The actual argument was: “we should right now start treating that organism like a person. . . . we should right now start treating that Abortion Opponent like a corpse. . . . If the Logic is somehow flawed for Part Two, then that exact same Logic must also be flawed for Part One.”
So the argument depends on the idea that the logic for Part Two is identical with the logic for Part One. But in Part One, “should” can be defended as appropriate by the intuition that life is good; in Part Two “should” cannot be defended as appropriate, without sophistry. Weak logic is not identical to strong logic. The problem I have pointed out with “should” is not trivia, because due to that problem the two logics cease to be identical.
I see you ignored the fact that I stated my Part One – Part Two argument could just as easily have employed the word “must” instead of “should”, thereby rendering worthless your attempt to change the subject away from the real flaw, which is your original effort to equate “potential” with “actual”.

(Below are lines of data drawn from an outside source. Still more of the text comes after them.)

SHN52455.1 (Exo-1,4-beta-glucosidase); SHN52459.1 (Predicted arabinose efflux permease, MFS family); SHN52462.1 (Transcriptional regulator, LacI family); SHN52465.1 (Beta-glucanase, GH16 family); SHN52468.1 (TonB-dependent receptor); SHN52472.1 (Tryptophan halogenase); SHN56163.1 (MFS transporter, FHS family, L-fucose permease); SHN56169.1 (Transcriptional regulator, LacI family); SHN59935.1 (Sulfite exporter TauE/SafE); SHN59943.1 (CubicO group peptidase, beta-lactamase class C family); SHN59967.1 (Galactokinase); SHN59974.1 (UDPglucose--hexose-1-phosphate uridylyltransferase); SHN59979.1 (solute:Na+ symporter, SSS family); SHN59983.1 (Alpha-galactosidase); SHN59988.1 (Beta-galactosidase); SHN61180.1 (Fructokinase); SHN61186.1 (Levansucrase); SHN61199.1 (Outer membrane receptor proteins, mostly Fe transport); SHN61204.1 (Maltose/moltooligosaccharide transporter); SHN61209.1 (Transcriptional regulator, LacI family); SHN63294.1 (UDP-galactose 4-epimerase); SHN64022.1 (Transcriptional regulator, LacI family) -> Mixed, incl. Galactose metabolism, and LacI-type HTH domain
SHN52455.1 (Exo-1,4-beta-glucosidase); SHN52459.1 (Predicted arabinose efflux permease, MFS family); SHN52462.1 (Transcriptional regulator, LacI family); SHN52465.1 (Beta-glucanase, GH16 family); SHN52468.1 (TonB-dependent receptor); SHN52472.1 (Tryptophan halogenase); SHN56163.1 (MFS transporter, FHS family, L-fucose permease); SHN56169.1 (Transcriptional regulator, LacI family); SHN61180.1 (Fructokinase); SHN61186.1 (Levansucrase); SHN61199.1 (Outer membrane receptor proteins, mostly Fe transport); SHN61204.1 (Maltose/moltooligosaccharide transporter); SHN61209.1 (Transcriptional regulator, LacI family) -> Mixed, incl. LacI-type HTH domain, and Starch and sucrose metabolism
SHN52455.1 (Exo-1,4-beta-glucosidase); SHN52462.1 (Transcriptional regulator, LacI family); SHN52465.1 (Beta-glucanase, GH16 family); SHN52468.1 (TonB-dependent receptor); SHN52472.1 (Tryptophan halogenase) -> Mixed, incl. Alanine racemase activity, and Glycoside hydrolase, family 3, N-terminal
SHN61180.1 (Fructokinase); SHN61186.1 (Levansucrase); SHN61199.1 (Outer membrane receptor proteins, mostly Fe transport); SHN61204.1 (Maltose/moltooligosaccharide transporter); SHN61209.1 (Transcriptional regulator, LacI family) -> Mixed, incl. Hexokinase activity, and Periplasmic binding protein-like domain
SHN59967.1 (Galactokinase); SHN59974.1 (UDPglucose--hexose-1-phosphate uridylyltransferase); SHN59979.1 (solute:Na+ symporter, SSS family); SHN59983.1 (Alpha-galactosidase); SHN59988.1 (Beta-galactosidase); SHN63294.1 (UDP-galactose 4-epimerase) -> Galactose metabolic process, and Galactosidase activity
SHN50845.1 (Catecholate siderophore receptor); SHN51007.1 (PKHD-type hydroxylase); SHN56957.1 (Iron complex outermembrane recepter protein); SHN56961.1 (Uncharacterized iron-regulated membrane protein); SHN58136.1 (Hypothetical protein); SHN58140.1 (Hypothetical protein); SHN58145.1 (Uncharacterized conserved protein); rimK (SSU ribosomal protein S6P modification protein); SHN61215.1 (Hypothetical protein); SHN61221.1 (ABC-2 type transport system permease protein); SHN61227.1 (ABC-2 type transport system permease protein); SHN61232.1 (ABC-2 type transport system ATP-binding protein); SHN61238.1 (Iron complex outermembrane recepter protein) -> Mixed, incl. TonB-dependent siderophore receptor, and Protein of unknown function DUF3526
SHN61215.1 (Hypothetical protein); SHN61221.1 (ABC-2 type transport system permease protein); SHN61227.1 (ABC-2 type transport system permease protein); SHN61232.1 (ABC-2 type transport system ATP-binding protein); SHN61238.1 (Iron complex outermembrane recepter protein) -> Protein of unknown function DUF3526, and Ectoine metabolic process
SHN48380.1 (Alkaline phosphatase D); SHN55043.1 (Aryl-alcohol dehydrogenase); SHN59576.1 (S-(hydroxymethyl)glutathione dehydrogenase / alcohol dehydrogenase); dapD (2,3,4,5-tetrahydropyridine-2-carboxylate N-succinyltransferase); SHN59593.1 (Hypothetical protein); SHN59768.1 (Putative Ca2+/H+ antiporter, TMEM165/GDT1 family); SHN59773.1 (Hypothetical protein); SHN59775.1 (3-phytase); SHN59781.1 (TonB-dependent receptor); SHN59786.1 (NAD(P)-dependent dehydrogenase, short-chain alcohol dehydrogenase fami); SHN59791.1 (Uncharacterized zinc-type alcohol dehydrogenase-like protein); SHN59794.1 (Hypothetical protein); SHN59804.1 (Acyl-homoserine-lactone acylase); SHN59807.1 (Hypothetical protein); SHN63512.1 (S-(hydroxymethyl)glutathione dehydrogenase / alcohol dehydrogenase); SHN64178.1 (Luciferase family oxidoreductase, group 1); SHN64183.1 (Tetratricopeptide repeat-containing protein); SHN64189.1 (Alpha/beta hydrolase family protein); SHN64198.1 (Alkaline phosphatase D) -> Mixed, incl. Ethanol metabolic process, and Cell-cell adhesion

Besides, it is intuitively obvious that if all Abortion Opponents are buried six feet under, because they are potentially a pile of corpses, the Abortion Argument ends. Is it not a good thing that the rest of the population would then be able to fully devote their mental efforts to more constructive things, than trying to convince deluded people that they are utterly deluded?
“Potential” and “actual” are two DIFFERENT things. I can think of lots of examples showing it is irrational to equate them, more than just that Part One – Part Two argument. For example, consider a plot of land upon which a multi-million-dollar building might be constructed. The Property Tax Assessor, equating “potential” with “actual”, is obviously free to assign a quite-high property tax, as if the building had already been constructed.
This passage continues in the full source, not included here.